---------- MATERIAL FOR THE TASK
One subsystem of Path2Models BMID000000142390, a genome-scale metabolic model of Escherichia coli str. K-12 substr. MDS42: 11 reactions and 15 genes.
The model assigns no subsystems; reactions are grouped by the KEGG pathway of their KEGG reaction. Arrows are two-way because the pipeline did not curate directions.

- 2 H(+) + 3 H2O + 3 NADP(+) + hydrogen selenide <=> 5 H(+) + selenous acid + 3 NADPH in the intracellular. Hydrogen selenide:NADP+ oxidoreductase (EC 1.8.1.2, 1.8.1.9), encoded by ECMDS42_0740. KEGG R03596.
- selenic acid + AH2 <=> selenous acid + H2O + an oxidized electron acceptor in the intracellular. selenite:reduced acceptor oxidoreductase (EC 1.97.1.9), encoded by ECMDS42_1257 or ECMDS42_1258 or ECMDS42_2378 or ECMDS42_2380 or ECMDS42_2381. KEGG R07229.
- H(+) + L-alanine zwitterion + an oxidized electron acceptor + hydrogen selenide <=> AH2 + L-selenocysteine zwitterion in the intracellular. L-selenocysteine selenide-lyase (L-alanine-forming) (EC 4.4.1.16), encoded by ECMDS42_1351. KEGG R03599.
- H2O + ATP + hydrogen selenide <=> H(+) + selenophosphate + AMP + phosphate in the intracellular. ATP:selenide, water phosphotransferase (EC 2.7.9.3), encoded by ECMDS42_1439. KEGG R03595.
- H(+) + phosphate + L-selenocysteinyl-tRNA(Sec) <=> selenophosphate + L-seryl-tRNA(Sec) in the intracellular. selenophosphate:L-seryl-tRNASec selenium transferase (EC 2.9.1.1), encoded by ECMDS42_3028. KEGG R08219.
- 2 H(+) + selenic acid + ATP <=> 2 H(+) + diphosphate(3-) + adenosine 5'-phosphoselenate in the intracellular. ATP:selenate adenylyltransferase (EC 2.7.7.4), encoded by ECMDS42_2257. KEGG R04929.
- diphosphate(3-) + AMP + Sem-tRNA(Met) <=> L-selenomethionine + ATP + tRNA(Met) in the intracellular. Selenomethionine:tRNAMet ligase (AMP-forming) (EC 6.1.1.10), encoded by ECMDS42_1680. KEGG R04773.
- 5 H(+) + L-selenomethionine + tetrahydropteroyltri-L-glutamate(4-) <=> 5 H(+) + selenohomocysteine + 5-methyltetrahydropteroyltri-L-glutamate(4-) in the intracellular. 5-methyltetrahydropteroyltri-L-glutamate:L-selenohomocysteine Se-methyltransferase (EC 2.1.1.13, 2.1.1.14), encoded by ECMDS42_3269 or ECMDS42_3457. KEGG R09365.
- 2 H(+) + NH4(+) + pyruvate + selenohomocysteine <=> 2 H(+) + L-selenocystathionine + H2O in the intracellular. Selenocystathionine L-homocysteine-lyase (deaminating) (EC 4.4.1.8), encoded by ECMDS42_1292 or ECMDS42_2484. KEGG R04941.
- H2O + Se-methyl-L-selenocysteine zwitterion <=> NH4(+) + pyruvate + methylselenol in the intracellular. Se-methyl-L-selenocysteine methaneselenol-lyase (deaminating; pyruvate-forming) (EC 4.4.1.16), encoded by ECMDS42_1351. KEGG R09366.
- 2 H2O + 2 NADP(+) + methylselenol <=> 2 H(+) + Methylselenic acid + 2 NADPH in the intracellular. methaneselenol:NADP+ oxidoreductase (EC 1.8.1.9), encoded by ECMDS42_0740. KEGG R09372.

Subsystem: Selenocompound metabolism
# De Novo Triacylglycerol Biosynthesis TG(18:3(6Z,9Z,12Z)/20:3(8Z,11Z,14Z)/20:4(8Z,11Z,14Z,17Z)) (SMP0066982, PW067992)

Organism: Mus musculus
Category: Metabolic

## Reactions
1. NADH + Dihydroxyacetone phosphate + Hydrogen Ion => NAD + Glycerol 3-phosphate; enzyme: Glycerol-3-phosphate dehydrogenase [NAD(+)], cytoplasmic (Gpd1)
2. gamma-Linolenoyl-CoA + Glycerol 3-phosphate => Coenzyme A + LPA(18:3(6Z,9Z,12Z)/0:0); enzyme: Glycerol-3-phosphate acyltransferase 1, mitochondrial (Gpam)
3. Transport: LPA(18:3(6Z,9Z,12Z)/0:0) [Mitochondrial Outer Membrane] => LPA(18:3(6Z,9Z,12Z)/0:0) [Endoplasmic Reticulum Membrane]
4. Dihomo-gamma-Linolenoyl-CoA + LPA(18:3(6Z,9Z,12Z)/0:0) => Coenzyme A + PA(18:3(6Z,9Z,12Z)/20:3(8Z,11Z,14Z)); enzyme: 1-acyl-sn-glycerol-3-phosphate acyltransferase beta (Agpat2)
5. PA(18:3(6Z,9Z,12Z)/20:3(8Z,11Z,14Z)) + Water => DG(18:3(6Z,9Z,12Z)/20:3(8Z,11Z,14Z)/0:0) + Phosphate; enzyme: Phosphatidate phosphatase LPIN1 (Lpin1)
6. DG(18:3(6Z,9Z,12Z)/20:3(8Z,11Z,14Z)/0:0) + Eicosatetraenoyl-CoA => Coenzyme A + TG(18:3(6Z,9Z,12Z)/20:3(8Z,11Z,14Z)/20:4(8Z,11Z,14Z,17Z)); enzyme: Diacylglycerol O-acyltransferase 1 (Dgat1)

## Linked pathways
Glycolysis via Dihydroxyacetone phosphate

## Proteins
Diacylglycerol O-acyltransferase 1 (Dgat1, Q9Z2A7); Glycerol-3-phosphate acyltransferase 1, mitochondrial (Gpam, Q61586); Phosphatidate phosphatase LPIN1 (Lpin1, Q91ZP3); 1-acyl-sn-glycerol-3-phosphate acyltransferase beta (Agpat2, Q8K3K7); Glycerol-3-phosphate dehydrogenase [NAD(+)], cytoplasmic (Gpd1, P13707)

## Metabolites
Coenzyme A; DG(18:3(6Z,9Z,12Z)/20:3(8Z,11Z,14Z)/0:0); Dihomo-gamma-Linolenoyl-CoA; Dihydroxyacetone phosphate; Eicosatetraenoyl-CoA; Glycerol 3-phosphate; Hydrogen Ion; LPA(18:3(6Z,9Z,12Z)/0:0); NAD; NADH; PA(18:3(6Z,9Z,12Z)/20:3(8Z,11Z,14Z)); Phosphate; TG(18:3(6Z,9Z,12Z)/20:3(8Z,11Z,14Z)/20:4(8Z,11Z,14Z,17Z)); Water; gamma-Linolenoyl-CoA

## Summary
A triglyceride (TG, triacylglycerol, TAG, or triacylglyceride) is an ester derived from glycerol and three fatty acids. Triglycerides are the main constituents of body fat in humans and other animals, as well as vegetable fat. They are also present in the blood to enable the bidirectional transference of adipose fat and blood glucose from the liver, and are a major component of human skin oils (Wikipedia). De novo biosynthesis of triglycerides is also known as the phosphatidic acid pathway, and it is mainly associated with the liver and adipose tissue. All membrane-localized enzymes are coloured dark green in the image. First, dihydroxyacetone phosphate (or glycerone phosphate) from glycolysis is used by the cytosolic enzyme glycerol-3-phosphate dehydrogenase [NAD(+)] to synthesize sn-glycerol 3-phosphate. Second, the mitochondrial outer membrane enzyme glycerol-3-phosphate acyltransferase esterifies an acyl-group to the sn-1 position of sn-glycerol 3-phosphate to form 1-acyl-sn-glycerol 3-phosphate (lysophosphatidic acid or LPA). The next three steps are localized to the endoplasmic reticulum membrane. The enzyme 1-acyl-sn-glycerol-3-phosphate acyltransferase converts LPA into phosphatidic acid (1,2-diacyl-sn-glycerol 3-phosphate) by esterifying an acyl-group to the sn-2 position of the glycerol backbone. Next, magnesium-dependent phosphatidate phosphatase catalyzes the conversion of phosphatidic acid into diacylglycerol. Last, the enzyme diacylglycerol O-acyltransferase synthesizes triacylglycerol from diacylglycerol and a fatty acyl-CoA.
--------------------
> **WHAT IS EXPECTED**
All lines from the opening of the material through the line that contains "- selenic acid" are to be printed exactly, with no others.

> **YOUR RESPONSE**
One subsystem of Path2Models BMID000000142390, a genome-scale metabolic model of Escherichia coli str. K-12 substr. MDS42: 11 reactions and 15 genes.
The model assigns no subsystems; reactions are grouped by the KEGG pathway of their KEGG reaction. Arrows are two-way because the pipeline did not curate directions.

- 2 H(+) + 3 H2O + 3 NADP(+) + hydrogen selenide <=> 5 H(+) + selenous acid + 3 NADPH in the intracellular. Hydrogen selenide:NADP+ oxidoreductase (EC 1.8.1.2, 1.8.1.9), encoded by ECMDS42_0740. KEGG R03596.
- selenic acid + AH2 <=> selenous acid + H2O + an oxidized electron acceptor in the intracellular. selenite:reduced acceptor oxidoreductase (EC 1.97.1.9), encoded by ECMDS42_1257 or ECMDS42_1258 or ECMDS42_2378 or ECMDS42_2380 or ECMDS42_2381. KEGG R07229.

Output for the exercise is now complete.